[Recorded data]
——————

* vegfd (103462022): vascular endothelial growth factor D [K05449]
* vegfc (103470697): vascular endothelial growth factor C [K05449]
* 103474483: vascular endothelial growth factor C/D [K05449]
* pdgfc (103471839): platelet-derived growth factor C [K05450]
* pdgfd (103474493): platelet-derived growth factor D isoform X1 [K05450]
* igf1 (103459389): insulin-like growth factor I [K05459]
* igf3 (103466958): insulin-like growth factor 1 [K05459]
* hgfa (103459222): hepatocyte growth factor [K05460]
* hgfb (103466001): hepatocyte growth factor [K05460]
* lamc1 (103479953): laminin, gamma 1 [K05635]
* lamb1b (103459158): laminin, beta 1 [K05636]
* lamb1a (103466311): laminin, beta 1 [K05636]
* lama2 (103457642): laminin subunit alpha-2 [K05637]
* lama1 (103460170): laminin subunit alpha-1 [K05637]
* 103466018: B-cadherin-like [K05689]
* 103476546: B-cadherin-like isoform X2 [K05689]
* 103476549: cadherin-1-like isoform X1 [K05689]
* cdh1 (103476551): B-cadherin-like [K05689]
* 103476553: cadherin-1-like [K05689]
* actb1 (103462148): actin, cytoplasmic 2 [K05692]
* actb2 (103468476): actin, beta [K05692]
* 103470792: actin beta/gamma 1 [K05692]
* actn1 (103458304): alpha-actinin-1 isoform X1 [K05699]
* actn4 (103475218): alpha-actinin-4 isoform X4 [K05699]
* 103476978: vinculin-like isoform X1 [K05700]
* vcl (103481817): vinculin [K05700]
* 103464669: proto-oncogene tyrosine-protein kinase Src isoform X1 [K05704; EC 2.7.10.2]
* src (103467856): proto-oncogene tyrosine-protein kinase Src-like isoform X1 [K05704; EC 2.7.10.2]
* fn1a (103460487): fibronectin-like [K05717]
* 103463430: integrin alpha-L-like [K05718]
* itgb1a (103482239): integrin beta-1 isoform X1 [K05719]
* ptk2aa (103472469): focal adhesion kinase 1-like isoform X1 [K05725; EC 2.7.10.2]
* ptk2 (103478404): focal adhesion kinase 1 isoform X1 [K05725; EC 2.7.10.2]
* arhgef6 (103471588): rho guanine nucleotide exchange factor 6 isoform X1 [K05729]
* pxnb (103469714): paxillin [K05760]
* col1a1a (103468138): collagen alpha-1(I) chain-like isoform X1 [K06236]
* col1a1b (103481655): collagen alpha-1(I) chain-like isoform X1 [K06236]
* col1a2 (145553632): collagen alpha-2(I) chain [K06236]
* col4a1 (103459748): collagen alpha-1(IV) chain [K06237]
* col4a2 (103460011): collagen alpha-2(IV) chain [K06237]
* col4a4 (103475297): collagen alpha-4(IV) chain-like [K06237]
* 103475298: collagen alpha-1(I) chain-like isoform X1 [K06237]
* 103479402: collagen alpha-4(IV) chain-like [K06237]
* col4a6 (103480250): collagen alpha-6(IV) chain isoform X1 [K06237]
One subsystem of AGORA2 Eggerthella lenta CC82BHI2, a genome-scale metabolic model of Eggerthella lenta CC82BHI2, version 2.01: 17 reactions and 42 genes.

1. aldehyde dehydrogenase (aminoacetaldehyde, nad[c]), EC 1.2.1.3
   Aminoacetaldehyde + H2O + NAD+ ⇌ Glycine + 2 H+ + NADH  (cytosol)
   Genes: Eggerthella_lenta_CC82BHI2.CDS.366 or Eggerthella_lenta_CC82BHI2.CDS.366_CDS

2. Acetyl-CoA:carbon-dioxide ligase (ADP-forming), EC 6.4.1.2
   Acetyl-CoA + Carboxybiotin-carboxyl-carrier protein → Holocarboxylase (biotin covalent bound to Lys residue of apoC) + Malonyl-CoA  (cytosol)
   Genes: (Eggerthella_lenta_CC82BHI2.CDS.1955_CDS or Eggerthella_lenta_CC82BHI2.CDS.1955) and unknown gene

3. (R)-Acetoin racemase
   (R)-Acetoin ⇌ (S)-Acetoin  (cytosol)
   Genes: Eggerthella_lenta_CC82BHI2.CDS.244 or Eggerthella_lenta_CC82BHI2.CDS.244_CDS

4. alcohol dehydrogenase (glycerol), EC 1.1.1.1
   D-Glyceraldehyde + H+ + NADH ⇌ Glycerol + NAD+  (cytosol)
   Genes: Eggerthella_lenta_CC82BHI2.CDS.367_CDS or Eggerthella_lenta_CC82BHI2.CDS.367

5. alcohol dehydrogenase (butanol), EC 1.1.1.-
   butanol + NAD+ ⇌ Butanal + H+ + NADH  (cytosol)
   Genes: unknown gene and (Eggerthella_lenta_CC82BHI2.CDS.1318 or Eggerthella_lenta_CC82BHI2.CDS.2748 or Eggerthella_lenta_CC82BHI2.CDS.2748_CDS or Eggerthella_lenta_CC82BHI2.CDS.1318_CDS)

6. Lactaldehyde Dehydrogenase, EC 1.2.1.22
   H2O + (S)-lactaldehyde + NAD+ → 2 H+ + L-lactate + NADH  (cytosol)
   Genes: Eggerthella_lenta_CC82BHI2.CDS.2671_CDS or Eggerthella_lenta_CC82BHI2.CDS.2671

7. L-Lactate dehydrogenase, irreversible
   2 Ferricytochrome c + L-lactate → 2 Ferrocytochrome C + 2 H+ + Pyruvate  (cytosol)
   Genes: Eggerthella_lenta_CC82BHI2.CDS.647_CDS or Eggerthella_lenta_CC82BHI2.CDS.647

8. Pyruvate-flavodoxin oxidoreductase (EC 1.2.7.-), EC 1.2.7.1
   Acetyl-CoA + CO2 + Reduced ferredoxin ⇌ CoA + Oxidized ferredoxin + H+ + Pyruvate  (cytosol)
   Genes: (Eggerthella_lenta_CC82BHI2.CDS.1462 or Eggerthella_lenta_CC82BHI2.CDS.1462_CDS) or (Eggerthella_lenta_CC82BHI2.CDS.1460_CDS or Eggerthella_lenta_CC82BHI2.CDS.1460) or (Eggerthella_lenta_CC82BHI2.CDS.1461 or Eggerthella_lenta_CC82BHI2.CDS.1461_CDS) or (Eggerthella_lenta_CC82BHI2.CDS.766 or Eggerthella_lenta_CC82BHI2.CDS.766_CDS)

9. L-Lactate dehydrogenase (ubiquinone), EC 1.1.2.3
   L-lactate + Ubiquinone-8 → Pyruvate + Ubiquinol-8  (cytosol)
   Genes: Eggerthella_lenta_CC82BHI2.CDS.647 or Eggerthella_lenta_CC82BHI2.CDS.647_CDS

10. L-Lactate dehydrogenase (menaquinone), EC 1.1.2.3
   L-lactate + Menaquinone 8 → Menaquinol 8 + Pyruvate  (cytosol)
   Genes: Eggerthella_lenta_CC82BHI2.CDS.647_CDS or Eggerthella_lenta_CC82BHI2.CDS.647

11. phosphoenolpyruvate carboxylase, reversible, EC 4.1.1.31
   H+ + Oxaloacetate + phosphate ⇌ CO2 + H2O + Phosphoenolpyruvate  (cytosol)
   Genes: Eggerthella_lenta_CC82BHI2.CDS.1383_CDS or Eggerthella_lenta_CC82BHI2.CDS.1383

12. phosphotransacetylase, EC 2.3.1.8
   Acetyl-CoA + phosphate ⇌ Acetyl phosphate + CoA  (cytosol)
   Genes: Eggerthella_lenta_CC82BHI2.CDS.1088 or Eggerthella_lenta_CC82BHI2.CDS.1088_CDS

13. acetate kinase, EC 2.7.2.1
   Acetate + ATP ⇌ Acetyl phosphate + ADP  (cytosol)
   Genes: Eggerthella_lenta_CC82BHI2.CDS.1089_CDS or Eggerthella_lenta_CC82BHI2.CDS.1089

14. acylphosphatase (2), EC 3.6.1.7
   Acetyl phosphate + H2O → Acetate + H+ + phosphate  (cytosol)
   Genes: Eggerthella_lenta_CC82BHI2.CDS.3074 or Eggerthella_lenta_CC82BHI2.CDS.3074_CDS

15. Pyrophosphate:acetate phosphotransferase
   Acetate + Diphosphate → Acetyl phosphate + phosphate  (cytosol)
   Genes: Eggerthella_lenta_CC82BHI2.CDS.1918_CDS or Eggerthella_lenta_CC82BHI2.CDS.933 or Eggerthella_lenta_CC82BHI2.CDS.933_CDS or Eggerthella_lenta_CC82BHI2.CDS.943_CDS or Eggerthella_lenta_CC82BHI2.CDS.943 or Eggerthella_lenta_CC82BHI2.CDS.1918

16. Hydroxyacylglutathione Hydrolase, EC 3.1.2.6
   H2O + (R)-S-lactoylglutathionate(1-) → Reduced glutathione + H+ + D-lactate  (cytosol)
   Genes: Eggerthella_lenta_CC82BHI2.CDS.1631_CDS or Eggerthella_lenta_CC82BHI2.CDS.1631

17. Lactoylglutathione Lyase, EC 4.4.1.5
   Reduced glutathione + methylglyoxal → (R)-S-lactoylglutathionate(1-)  (cytosol)
   Genes: Eggerthella_lenta_CC82BHI2.CDS.840_CDS or Eggerthella_lenta_CC82BHI2.CDS.840

Subsystem: Pyruvate metabolism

——————

Exercise requirements => Every line above that holds the string "platelet" counts once. State how many such lines there are, as a number alone.

Result of the exercise => 2